EL CAMINO DE EMAUS
2 Abril 2010
En tres momentos, en el Huerto de Getsemaní, El Señor encuentra dormidos a sus discípulos. En la primera ocasión les dice, y en ellos a nosotros: “Velad y orad para no caer en la tentación; el espíritu está pronto, pero la carne es débil”.
La oración es el trato con Dios del hombre. Es además el medio de conocer a Dios íntimamente. Como vemos a lo largo del Evangelio, Jesús acude a la oración para dar gracias por el bien recibido o por el bien que se va a recibir, para pedir al Padre, para suplicar, para interceder ... Jesús nos enseña el valor de la oración, además de cómo hacerla. Pero además nos da una señal : Velad y orad para no caer en la tentación. Con lo que nos indica que con nuestras fuerzas solas, jamás lograremos vencer cualquier tentación, si estas fuerzas no están apoyadas en la oración.

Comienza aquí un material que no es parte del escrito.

RNA processing > pre-RNA splicing > U2-type-intron-specific major spliceosome > U1 small nuclear ribonucleoprotein particle (snRNP) > accessory protein activities > pre-mRNA splicing factor (RBM25)
Beta vulgaris subsp. vulgaris, MapMan bin assignment (MapMan store resource 534)

Identifier: 16.1.1.1.5.1
Parent terms: is a RNA processing > pre-RNA splicing > U2-type-intron-specific major spliceosome > U1 small nuclear ribonucleoprotein particle (snRNP) > accessory protein activities

Genes assigned to this bin (1):
- bv6_148970_ifpq
Propanoate degradation in Flavimobilis marinus

Class: Organic acid metabolism. Proteins placed by automatic annotation (unreviewed entries).

Member: aconitate hydratase (EC 4.2.1.3). Genes: SAMN04488035_1419 (A0A1I2FQJ6)
  citrate = D-threo-isocitrate [RHEA:10336]
Member: 3-isopropylmalate dehydratase (EC 4.2.1.33). Genes: leuC (SAMN04488035_1700, A0A1I2G4D4)
  (2R,3S)-3-isopropylmalate = (2S)-2-isopropylmalate [RHEA:32287]
Propanoate degradation in Streptomyces candidus

Class: Organic acid metabolism. Proteins placed by automatic annotation (unreviewed entries).

Member: aconitate hydratase (EC 4.2.1.3). Genes: HNQ79_000815 (A0A7X0LN10)
  citrate = D-threo-isocitrate [RHEA:10336]
Member: 3-isopropylmalate dehydratase (EC 4.2.1.33). Genes: leuC (HNQ79_004819, A0A7X0LRP6)
  (2R,3S)-3-isopropylmalate = (2S)-2-isopropylmalate [RHEA:32287]
Organism: Renibacterium salmoninarum ATCC 33209. Proteins placed by automatic annotation (unreviewed entries).

Member: aconitate hydratase (EC 4.2.1.3). Genes: RSal33209_2393 (A9WRB0)
  citrate = D-threo-isocitrate [RHEA:10336]
Member: methylisocitrate lyase (EC 4.1.3.30). Genes: RSal33209_0825 (A9WQB9)
  (2S,3R)-3-hydroxybutane-1,2,3-tricarboxylate = pyruvate + succinate [RHEA:16809]
Member: 3-isopropylmalate dehydratase (EC 4.2.1.33). Genes: leuC (RSal33209_1790, A9WMH0)
  (2R,3S)-3-isopropylmalate = (2S)-2-isopropylmalate [RHEA:32287]

Pathway: propanoate degradation (organic acid metabolism) in Renibacterium salmoninarum ATCC 33209.
Propanoate degradation in Marinobacter guineae

Class: Organic acid metabolism. Proteins placed by automatic annotation (unreviewed entries).

Member: aconitate hydratase (EC 4.2.1.3); 2-methylisocitrate dehydratase (EC 4.2.1.99). Genes: CLH62_03005 (A0A2G1VL87)
  citrate = D-threo-isocitrate [RHEA:10336]
  (2S,3R)-3-hydroxybutane-1,2,3-tricarboxylate = 2-methyl-cis-aconitate + H2O [RHEA:17941]
Member: methylisocitrate lyase (EC 4.1.3.30). Genes: prpB (CLH62_01925, A0A2G1VIG0)
  (2S,3R)-3-hydroxybutane-1,2,3-tricarboxylate = pyruvate + succinate [RHEA:16809]
Member: 2-methylcitrate dehydratase (EC 4.2.1.79). Genes: prpD (CLH62_01880, A0A2G1VHV4)
  (2S,3S)-2-methylcitrate = 2-methyl-cis-aconitate + H2O [RHEA:17725]
Organism: Alloscardovia macacae. Proteins placed by automatic annotation (unreviewed entries).

Member: aconitate hydratase (EC 4.2.1.3). Genes: ALMA_1314 (A0A261F3N7)
  citrate = D-threo-isocitrate [RHEA:10336]
Member: 3-isopropylmalate dehydratase (EC 4.2.1.33). Genes: leuC (ALMA_0283, A0A261F789)
  (2R,3S)-3-isopropylmalate = (2S)-2-isopropylmalate [RHEA:32287]

Pathway: propanoate degradation (organic acid metabolism) in Alloscardovia macacae.
MapMan bin: Protein modification > lipidation
Species: Erigeron canadensis
Database: MapMan bin assignment (PLAZA 5.0)
Identifier: 18.3
Parent terms: is a Protein modification
Child terms with annotated genes: Protein modification > lipidation > N-terminal myristoylation (1); Protein modification > lipidation > Cys-linked prenylation (4); Protein modification > lipidation > Cys-linked S-acylation (3); Protein modification > lipidation > glycophosphatidylinositol (GPI) anchor addition (22)

Protein modification > lipidation > N-terminal myristoylation (1):
- ECA236G2346

Protein modification > lipidation > Cys-linked prenylation (4):
ECA233G5655, ECA238G0092, ECA238G2197, ECA248G0233

Protein modification > lipidation > Cys-linked S-acylation (3):
ECA236G0452 ECA236G2038 ECA240G2533

Protein modification > lipidation > glycophosphatidylinositol (GPI) anchor addition (22):
ECA240G3011, ECA233G0879, ECA233G6037, ECA232G1242, ECA240G3480, ECA234G1894, ECA240G2496, ECA247G0750, ECA236G3170, ECA234G1071, ECA248G2407, ECA248G3328, ECA246G3700, ECA236G0910, ECA240G3323, ECA238G2846, ECA240G3021, ECA246G2761, ECA248G3543, ECA232G4560, ECA236G4835, ECA238G0198
Gluconeogenesis in Niveispirillum cyanobacteriorum

Class: Carbohydrate biosynthesis. Proteins placed by automatic annotation (unreviewed entries).

Member: glucose-6-phosphate isomerase (EC 5.3.1.9). Genes: pgi (C0V82_05065, A0A2K9NBV9)
  alpha-D-glucose 6-phosphate = beta-D-fructose 6-phosphate [RHEA:11816]
Member: triose-phosphate isomerase (EC 5.3.1.1). Genes: tpiA (C0V82_02605, A0A2K9N8E8), tpiA (C0V82_17500, A0A2K9NGH1)
  D-glyceraldehyde 3-phosphate = dihydroxyacetone phosphate [RHEA:18585]
Member: phosphoenolpyruvate carboxykinase (ATP) (EC 4.1.1.49). Genes: pckA (C0V82_12335, A0A2K9NCS0)
  oxaloacetate + ATP = phosphoenolpyruvate + ADP + CO2 [RHEA:18617]
Gluconeogenesis in Malacoplasma penetrans HF-2

Class: Carbohydrate biosynthesis. Proteins placed by automatic annotation (unreviewed entries).

Member: triose-phosphate isomerase (EC 5.3.1.1). Genes: MYPE210 (Q8EX29)
  D-glyceraldehyde 3-phosphate = dihydroxyacetone phosphate [RHEA:18585]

La oración puede ser bien personal, o bien comunitaria. Por medio de la oración personal, como hemos dicho conocemos mejor al Padre, nos acercamos a Él, vamos comprendiendo mejor nuestra filiación divina, alcanzaremos a cumplir mejor todas nuestras obligaciones : laborales, familiares, de amistad , para con los demás. La oración está considerada como artículo de primera necesidad para el alma, como lo es el alimento o el agua para tomar fuerzas o apagar la sed. A través de la oración se apaga la sed de nuestras necesidades espirituales. La Iglesia nos pone a la Virgen María como ejemplo de oración cuando se nos dice que : “Nadie en este mundo ha sabido tratar a Jesús como su Madre”.
El Beato Escrivá de Balaguer decía : “La oración era entonces, como hoy, el medio más poderoso para vencer en las batallas de la lucha interior ... no os canséis nunca de implorar”. Y el Papa Pío XII : Orad, orad, orad; la oración es la llave de los tesoros de Dios; es el arma del combate y de la victoria en toda lucha por el bien y contra el mal. ¿Qué no puede la oración, adorando, propiciando, suplicando, dando gracias”
El Padre Martín Descalzo nos describe con todo realismo como era la oración de Jesús:
“Los Apóstoles debieron asombrarse ante la oración de Jesús en esta noche. Le habían visto orar cientos de veces en su vida. Pero en ningún caso con la angustia de esta ocasión. Empezando, incluso, por la postura del Maestro a quien veían a la luz de la luna llena. No rezaba ( como era tradicional en los judíos ) de pie con los brazos extendidos, sino que ( según dice San Marcos ) se postró en tierra ( 14,15); según Lucas ( 22,41) se puso de rodillas, y según San Mateo, cayó sobre su rostro (26, 39)”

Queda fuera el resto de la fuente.